According to Cambridge News, a LoRaWAN network has recently been set up in Cambridge for the 'Intelligent City Plaform'—essentially, a smart city platform for IoT devices to sense and influence the environment:

A new LoRa (low power long range) network has also been set up with the University to transfer data flowing from the sensors to the data hub, so that is can be analysed and visualised to plan smart solutions, including making transport systems more reliable and easier to use.

The platform is among the first to collate data, which will allow citizens, third party developers and commercial partners to ‘test bed’ innovative applications including the new Cambridge mobile travel app, which will be available to download this summer.

I found this page from IoTUK Boost suggesting that the network is only open to people participating in the competition, but the article suggests that any developer might be able to connect.

Could a normal citizen connect to and use the smart city network, or is access restricted to those with prior permission?


2 Answers 2


There doesn't appear to be a route for private individuals to get on the scheme, however, I have a company and live in Cambridge.

I can submit an application to http://www.connectingcambridgeshire.co.uk/smartcamb/ and should get on the LoRa network.

I am back working in the automotive sector again but spent a few months last year working on IoT solutions and would like to get back into it but have limited time.
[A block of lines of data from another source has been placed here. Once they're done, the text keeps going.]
# Cardiolipin Biosynthesis CL(a-15:0/a-17:0/18:2(9Z,11Z)/25:0) (SMP0419194)

Organism: Mus musculus
Category: Metabolite Pathway / Metabolic

## Summary
Cardiolipin (CL) is an important component of the inner mitochondrial membrane where it constitutes about 20% of the total lipid composition. It is essential for the optimal function of numerous enzymes that are involved in mitochondrial energy metabolism (Wikipedia). Cardiolipin biosynthesis occurs mainly in the mitochondria, but there also exists an alternative synthesis route for CDP-diacylglycerol that takes place in the endoplasmic reticulum. This second route may supplement this pathway. All membrane-localized enzymes are coloured dark green in the image. First, dihydroxyacetone phosphate (or glycerone phosphate) from glycolysis is used by the cytosolic enzyme glycerol-3-phosphate dehydrogenase [NAD(+)] to synthesize sn-glycerol 3-phosphate. Second, the mitochondrial outer membrane enzyme glycerol-3-phosphate acyltransferase esterifies an acyl-group to the sn-1 position of sn-glycerol 3-phosphate to form 1-acyl-sn-glycerol 3-phosphate (lysophosphatidic acid or LPA). Third, the enzyme 1-acyl-sn-glycerol-3-phosphate acyltransferase converts LPA into phosphatidic acid (PA or 1,2-diacyl-sn-glycerol 3-phosphate) by esterifying an acyl-group to the sn-2 position of the glycerol backbone. PA is then transferred to the inner mitochondrial membrane to continue cardiolipin synthesis. Fourth, magnesium-dependent phosphatidate cytidylyltransferase catalyzes the conversion of PA into CDP-diacylglycerol. Fifth, CDP-diacylglycerol--glycerol-3-phosphate 3-phosphatidyltransferase synthesizes phosphatidylglycerophosphate (PGP). Sixth, phosphatidylglycerophosphatase and protein-tyrosine phosphatase dephosphorylates PGP to form phosphatidylglycerol (PG). Last, cardiolipin synthase catalyzes the synthesis of cardiolipin by transferring a phosphatidyl group from a second CDP-diacylglycerol to PG. It requires a divalent metal cation cofactor.

## Reactions among these elements
1. Dihydroxyacetone phosphate + NADH => Glycerol 3-phosphate + NAD; catalyst: Glycerol-3-phosphate dehydrogenase [NAD(+)], cytoplasmic (Gpd1)

## Proteins
Glycerol-3-phosphate dehydrogenase [NAD(+)], cytoplasmic (Gpd1, P13707); Glycerol-3-phosphate dehydrogenase [NAD(+)], cytoplasmic (Gpd1, Q5DTS5); 1-Acyl-sn-glycerol-3-phosphate acyltransferase epsilon (Agpat5, Q9D1E8); 1-acyl-sn-glycerol-3-phosphate acyltransferase epsilon (Agpat5, Q8CGN6); Phosphatidate cytidylyltransferase 2 (Cds2, Q99L43); Phosphatidate cytidylyltransferase 2 (Cds2, Q6NSU1); CDP-diacylglycerol--glycerol-3-phosphate 3-phosphatidyltransferase, mitochondrial (Pgs1, Q8BHF7); CDP-diacylglycerol--glycerol-3-phosphate 3-phosphatidyltransferase, mitochondrial (Pgs1, Q8R4R7); Phosphatidylglycerophosphatase and protein-tyrosine phosphatase 1 (Ptpmt1, Q66GT5); Phosphatidylglycerophosphatase and protein-tyrosine phosphatase 1 (Ptpmt1, Q9D622); Glycerol-3-phosphate acyltransferase; Cardiolipin synthase

## Genes in the diagram
Gpam, Crls1

## Metabolites
Anteisoheptadecanoyl-CoA; Anteisopentadecanoyl-CoA; CDP-DG(a-15:0/a-17:0); Coenzyme A; Cytidine monophosphate; Cytidine triphosphate; Dihydroxyacetone phosphate; Glycerol 3-phosphate; Hydrogen Ion; NAD; NADH; PG(16:0/16:0); Phosphate; Pyrophosphate; Water

## References
PMID 3027100, PMID 3755721, PMID 3015943, PMID 1721057, PMID 16682971, PMID 16141072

If you are interested in teaming up, get in touch - [email protected]


The LoRaWAN network seems to be more an enabling part than the main project aim. They're enabling various university groups (and others) with sensor deployment (and have the capability for city-wide coverage now, albeit at a fairly low bit rate).

The back-end of the network is probably more interesting, with the ability to publish/subscribe data in real time. Some of the public data is presented here http://smartcambridge.org/ (and you can see they're presenting this as a platform, rather than a transport layer).

The project seems immediately to be mostly provided by the university (as a research vehicle), and used by the council to guide policy - but that doesn't rule out other applications. Since this is a fairly new innovation, access policies are probably a bit ad-hoc (although security and privacy shouldn't be new to the people involved).